Here you must reproduce each line of the data exactly.

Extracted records
★ ★ ★ ★ ★
   enzyme: aconitase [Arabidopsis thaliana], encoded by ACO3 (AT2G05710); evidence: PMID 17013749. Note: ACO3 is an aconitase that can catalyze the conversion of citrate to D-threo-isocitrate through a cis-aconitate intermediate, based on the phenotype of reduced aconitase activity in an aco3 mutant. ACO3 may participate in the TCA cycle and other primary metabolic pathways and it is believed to accumulate in the mitochondria and the cytosol. aco3 mutants have an elevated level of transcripts for CSD2, which encodes a superoxide dismutase, and show enhanced tolerance to oxidative stress. Interestingly, one member of the aconitase family, ACO1, was shown to specifically bind to the 5' UTR of CSD2 in vitro.
   enzyme: aconitase [Arabidopsis thaliana], encoded by ACO1 (AT4G35830); evidence: PMID 17013749. Note: ACO1 is an aconitase that can catalyze the conversion of citrate to D-threo-isocitrate through a cis-aconitate intermediate, based on the phenotype of reduced aconitase activity in an aco1 mutant. ACO1 may participate in the TCA cycle and other primary metabolic pathways and it is believed to accumulate in the mitochondria and the cytosol. Interestingly, ACO1 can specifically bind to the 5' UTR of CSD2, which encodes a superoxide dismutase, in vitro and can affect the levels of CSD2 transcript accumulation in vivo. Either through this mechanism or other undiscovered mechanisms, ACO1 appears to play a role in the response to oxidative stress in Arabidopsis thaliana.
6. citrate + coenzyme A + ATP => oxaloacetate + acetyl-CoA + phosphate + ADP (EC 2.3.3.8; ATP-CITRATE-PRO-S--LYASE-RXN)
   enzyme: ATP-citrate lyase [Arabidopsis thaliana], gene not recorded; evidence: PMID 12376641. Note: ATP-citrate lyase (ACL) catalyzes the ATP- and CoA-dependent cleavage of citrate to form acetyl-CoA and oxaloacetate. In the plant cell cytosol, acetyl-CoA generated in this reaction acts as precursor for the biosynthesis of very long chain fatty acids and many secondary metabolites including flavonoids and terpenoids. In vertebrates, acetyl-CoA generated from citrate feeds into de novo fatty acid biosynthesis and cholesterol biosynthesis. In Arabidopsis, ACL is a heterooctomer of two subunits, ACLA and ACLB. The ACLA subunit is encoded by three genes, and the ACLB subunit is encoded by two genes. The enzyme activity of Arabidopsis ACL was confirmed by heterologous expressing of ACLA-1 and ACLB-2 in yeast where the activity was detected only in the strain co-expressing the two subunits, not in strains expressing the subunits individually.
7. acetyl-CoA + CO2 + 2 reduced ferredoxin [iron-sulfur] cluster + H+ <=> pyruvate + coenzyme A + 2 oxidized ferredoxin [iron-sulfur] cluster (EC 1.2.7.1; PYRUFLAVREDUCT-RXN)
   enzyme: pyruvate:ferredoxin oxidoreductase [Chlamydomonas reinhardtii], encoded by PFR1 (Cre11.g473950.t1.1). Note: Pyruvate:ferredoxin oxidoreductase (PFR / PFO) activity is typically associated with bacteria, however, sequence similarity analysis as well as a number of studies that focus on changes in transcript and metabolite levels suggest that the photosynthetic eukaryotic alga Chlamydomonas reinhardtii has a functional PFR [PMID 18245276, 22353371]. Nevertheless, no enzymatic activity has been experimentally demonstrated for the protein sequence associated with this record to date.
8. pyruvate + hydrogen carbonate + ATP => H+ + oxaloacetate + ADP + phosphate (EC 6.4.1.1; PYRUVATE-CARBOXYLASE-RXN)
   no enzyme is linked to this step in the database
9. oxaloacetate + NADH + H+ <=> (S)-malate + NAD+ (EC 1.1.1.37; MALATE-DEH-RXN)
   enzyme: malate dehydrogenase [Arabidopsis thaliana], encoded by pNAD-MDH (AT3G47520); located in chloroplast; evidence: PMID 9774405. Note: The protein encoded by the Arabidopsis thaliana MDH gene was expressed in E. coli. Crude extracts were shown to have malate dehydrogenase activity. The protein was shown to be found in chloroplasts.
   enzyme: malate dehydrogenase (NAD) [Arabidopsis thaliana], encoded by pNAD-MDH (AT3G47520); located in chloroplast; evidence: PMID 9774405. Note: The protein encoded by the Arabidopsis thaliana MDH gene was expressed in E. coli. Crude extracts were shown to have malate dehydrogenase activity. The protein was shown to be found in chloroplasts.
   enzyme: malate dehydrogenase [Arabidopsis thaliana], encoded by mMDH1 (AT1G53240); located in mitochondrion; evidence: PMID 20876337. Note: mMDH1 is one of two mitochondrial malate dehydrogenases in Arabidopsis thaliana, based on a mutant analysis that shows a 30% reduction in total leaf malate dehydrogenase activity in mmdh1-2 mutants. In addition, an mmdh1-2 mmdh2-1 double mutant has 40% lower levels of leaf malate dehydrogenase activity suggesting that both mMDH1 and mMDH2 are active malate dehydrogenases in Arabidopsis. The larger contribution of mMDH1 to the malate dehydrogenase activity is consistent with it being the major isoform found in mitochondria according to proteomic analyses [PMID 18385124, 11743115]. The activity of this enzyme was additionally demonstrated when reintroduction of 35S:mMDH1 into the double mutant restored whole leaf malate dehydrogenase activity. The exclusive mitochondrial localization of these two MDH family members is further supported by the observation thatmmdh1-2 mmdh2-1 double mutants have no detectable mitochondrial malate dehydrogenase activity. They have several other abnormalities, such as slow growth, reduced mitochondrial oxidation, and reduced net carbon dioxide assimilation. Some aspects of the mmdh1-2 mmdh2-1 double mutant's phenotype indicate that the mMDHs in Arabidopsis may act primarily on OAA to promote malate formation in vivo.
Oxalate degradation in Escherichia coli (strain K12 / MC4100 / BW2952)

Class: Metabolic intermediate degradation

Sub-pathway: CO(2) and formate from oxalate
Step 1 of 2: Formyl-CoA:oxalate CoA-transferase, gene frc (BWG_2142), UniProt C4ZVR1, EC 2.8.3.16
  formyl-CoA + oxalate = oxalyl-CoA + formate [RHEA:16545]
  Function: Involved in the catabolism of oxalate and in the adapatation to low pH via the induction of the oxalate-dependent acid tolerance response (ATR). Catalyzes the transfer of the CoA moiety from formyl-CoA to oxalate (By similarity).
  Evidence for the pathway: by sequence model
Protein: Camkk1 (calcium/calmodulin-dependent protein kinase kinase 1)
Species: Rattus norvegicus
Database: PhosphoSitePlus regulatory sites
Protein type: EC 2.7.11.17; KINASE; Kinase, protein; Protein kinase, Other; Protein kinase, Ser/Thr (non-receptor)
UniProt: P97756

Modified sites with a known effect (3):
- S74 phosphorylation: SLSARKFsLQERPAG | function: molecular association, regulation; enzymatic activity, inhibited; phosphorylation | protein binding: 14-3-3 gamma (induced); 14-3-3 eta (induced) | note: binding of 14-3-3 leads to enzymatic inhibition and protection of CAMKK1 phospho-T108 | PMID 15469938
- T108 phosphorylation: PRAWRRPtIESHHVA | function: enzymatic activity, inhibited | PMID 9195898
- S458 phosphorylation: KSMLRKRsFGNPFEP | function: molecular association, regulation; enzymatic activity, inhibited | protein binding: Calmodulin (disrupted) | PMID 9195898
HEL2 (SGD:S000002674)
Organism: Saccharomyces cerevisiae S288C
Type: Gene Ontology causal activity model

Annotated activities:
- HEL2 acts in mRNA destabilization [PMID 31532761]
- HEL2 acts in histone catabolic process [PMID 22570702]
- HEL2 acts in negative regulation of gene expression [PMID 31532761]
- HEL2 has ubiquitin protein ligase activity; input HHF1; input HHF2 [PMID 22570702]
- HEL2 has zinc ion binding [PMID 30358795]
Other statements:
- HEL2 (located in cytoplasm) [PMID 14562095]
★ ★ ★ ★ ★
▸ Answer space:
   enzyme: aconitase [Arabidopsis thaliana], encoded by ACO3 (AT2G05710); evidence: PMID 17013749. Note: ACO3 is an aconitase that can catalyze the conversion of citrate to D-threo-isocitrate through a cis-aconitate intermediate, based on the phenotype of reduced aconitase activity in an aco3 mutant. ACO3 may participate in the TCA cycle and other primary metabolic pathways and it is believed to accumulate in the mitochondria and the cytosol. aco3 mutants have an elevated level of transcripts for CSD2, which encodes a superoxide dismutase, and show enhanced tolerance to oxidative stress. Interestingly, one member of the aconitase family, ACO1, was shown to specifically bind to the 5' UTR of CSD2 in vitro.
   enzyme: aconitase [Arabidopsis thaliana], encoded by ACO1 (AT4G35830); evidence: PMID 17013749. Note: ACO1 is an aconitase that can catalyze the conversion of citrate to D-threo-isocitrate through a cis-aconitate intermediate, based on the phenotype of reduced aconitase activity in an aco1 mutant. ACO1 may participate in the TCA cycle and other primary metabolic pathways and it is believed to accumulate in the mitochondria and the cytosol. Interestingly, ACO1 can specifically bind to the 5' UTR of CSD2, which encodes a superoxide dismutase, in vitro and can affect the levels of CSD2 transcript accumulation in vivo. Either through this mechanism or other undiscovered mechanisms, ACO1 appears to play a role in the response to oxidative stress in Arabidopsis thaliana.
6. citrate + coenzyme A + ATP => oxaloacetate + acetyl-CoA + phosphate + ADP (EC 2.3.3.8; ATP-CITRATE-PRO-S--LYASE-RXN)
   enzyme: ATP-citrate lyase [Arabidopsis thaliana], gene not recorded; evidence: PMID 12376641. Note: ATP-citrate lyase (ACL) catalyzes the ATP- and CoA-dependent cleavage of citrate to form acetyl-CoA and oxaloacetate. In the plant cell cytosol, acetyl-CoA generated in this reaction acts as precursor for the biosynthesis of very long chain fatty acids and many secondary metabolites including flavonoids and terpenoids. In vertebrates, acetyl-CoA generated from citrate feeds into de novo fatty acid biosynthesis and cholesterol biosynthesis. In Arabidopsis, ACL is a heterooctomer of two subunits, ACLA and ACLB. The ACLA subunit is encoded by three genes, and the ACLB subunit is encoded by two genes. The enzyme activity of Arabidopsis ACL was confirmed by heterologous expressing of ACLA-1 and ACLB-2 in yeast where the activity was detected only in the strain co-expressing the two subunits, not in strains expressing the subunits individually.
7. acetyl-CoA + CO2 + 2 reduced ferredoxin [iron-sulfur] cluster + H+ <=> pyruvate + coenzyme A + 2 oxidized ferredoxin [iron-sulfur] cluster (EC 1.2.7.1; PYRUFLAVREDUCT-RXN)
   enzyme: pyruvate:ferredoxin oxidoreductase [Chlamydomonas reinhardtii], encoded by PFR1 (Cre11.g473950.t1.1). Note: Pyruvate:ferredoxin oxidoreductase (PFR / PFO) activity is typically associated with bacteria, however, sequence similarity analysis as well as a number of studies that focus on changes in transcript and metabolite levels suggest that the photosynthetic eukaryotic alga Chlamydomonas reinhardtii has a functional PFR [PMID 18245276, 22353371]. Nevertheless, no enzymatic activity has been experimentally demonstrated for the protein sequence associated with this record to date.
8. pyruvate + hydrogen carbonate + ATP => H+ + oxaloacetate + ADP + phosphate (EC 6.4.1.1; PYRUVATE-CARBOXYLASE-RXN)
   no enzyme is linked to this step in the database
9. oxaloacetate + NADH + H+ <=> (S)-malate + NAD+ (EC 1.1.1.37; MALATE-DEH-RXN)
   enzyme: malate dehydrogenase [Arabidopsis thaliana], encoded by pNAD-MDH (AT3G47520); located in chloroplast; evidence: PMID 9774405. Note: The protein encoded by the Arabidopsis thaliana MDH gene was expressed in E. coli. Crude extracts were shown to have malate dehydrogenase activity. The protein was shown to be found in chloroplasts.
   enzyme: malate dehydrogenase (NAD) [Arabidopsis thaliana], encoded by pNAD-MDH (AT3G47520); located in chloroplast; evidence: PMID 9774405. Note: The protein encoded by the Arabidopsis thaliana MDH gene was expressed in E. coli. Crude extracts were shown to have malate dehydrogenase activity. The protein was shown to be found in chloroplasts.
   enzyme: malate dehydrogenase [Arabidopsis thaliana], encoded by mMDH1 (AT1G53240); located in mitochondrion; evidence: PMID 20876337. Note: mMDH1 is one of two mitochondrial malate dehydrogenases in Arabidopsis thaliana, based on a mutant analysis that shows a 30% reduction in total leaf malate dehydrogenase activity in mmdh1-2 mutants. In addition, an mmdh1-2 mmdh2-1 double mutant has 40% lower levels of leaf malate dehydrogenase activity suggesting that both mMDH1 and mMDH2 are active malate dehydrogenases in Arabidopsis. The larger contribution of mMDH1 to the malate dehydrogenase activity is consistent with it being the major isoform found in mitochondria according to proteomic analyses [PMID 18385124, 11743115]. The activity of this enzyme was additionally demonstrated when reintroduction of 35S:mMDH1 into the double mutant restored whole leaf malate dehydrogenase activity. The exclusive mitochondrial localization of these two MDH family members is further supported by the observation thatmmdh1-2 mmdh2-1 double mutants have no detectable mitochondrial malate dehydrogenase activity. They have several other abnormalities, such as slow growth, reduced mitochondrial oxidation, and reduced net carbon dioxide assimilation. Some aspects of the mmdh1-2 mmdh2-1 double mutant's phenotype indicate that the mMDHs in Arabidopsis may act primarily on OAA to promote malate formation in vivo.
Oxalate degradation in Escherichia coli (strain K12 / MC4100 / BW2952)

Class: Metabolic intermediate degradation

Sub-pathway: CO(2) and formate from oxalate
Step 1 of 2: Formyl-CoA:oxalate CoA-transferase, gene frc (BWG_2142), UniProt C4ZVR1, EC 2.8.3.16
  formyl-CoA + oxalate = oxalyl-CoA + formate [RHEA:16545]
  Function: Involved in the catabolism of oxalate and in the adapatation to low pH via the induction of the oxalate-dependent acid tolerance response (ATR). Catalyzes the transfer of the CoA moiety from formyl-CoA to oxalate (By similarity).
  Evidence for the pathway: by sequence model
Protein: Camkk1 (calcium/calmodulin-dependent protein kinase kinase 1)
Species: Rattus norvegicus
Database: PhosphoSitePlus regulatory sites
Protein type: EC 2.7.11.17; KINASE; Kinase, protein; Protein kinase, Other; Protein kinase, Ser/Thr (non-receptor)
UniProt: P97756

Modified sites with a known effect (3):
- S74 phosphorylation: SLSARKFsLQERPAG | function: molecular association, regulation; enzymatic activity, inhibited; phosphorylation | protein binding: 14-3-3 gamma (induced); 14-3-3 eta (induced) | note: binding of 14-3-3 leads to enzymatic inhibition and protection of CAMKK1 phospho-T108 | PMID 15469938
- T108 phosphorylation: PRAWRRPtIESHHVA | function: enzymatic activity, inhibited | PMID 9195898
- S458 phosphorylation: KSMLRKRsFGNPFEP | function: molecular association, regulation; enzymatic activity, inhibited | protein binding: Calmodulin (disrupted) | PMID 9195898
HEL2 (SGD:S000002674)
Organism: Saccharomyces cerevisiae S288C
Type: Gene Ontology causal activity model

Annotated activities:
- HEL2 acts in mRNA destabilization [PMID 31532761]
- HEL2 acts in histone catabolic process [PMID 22570702]
- HEL2 acts in negative regulation of gene expression [PMID 31532761]
- HEL2 has ubiquitin protein ligase activity; input HHF1; input HHF2 [PMID 22570702]
- HEL2 has zinc ion binding [PMID 30358795]
Other statements:
- HEL2 (located in cytoplasm) [PMID 14562095]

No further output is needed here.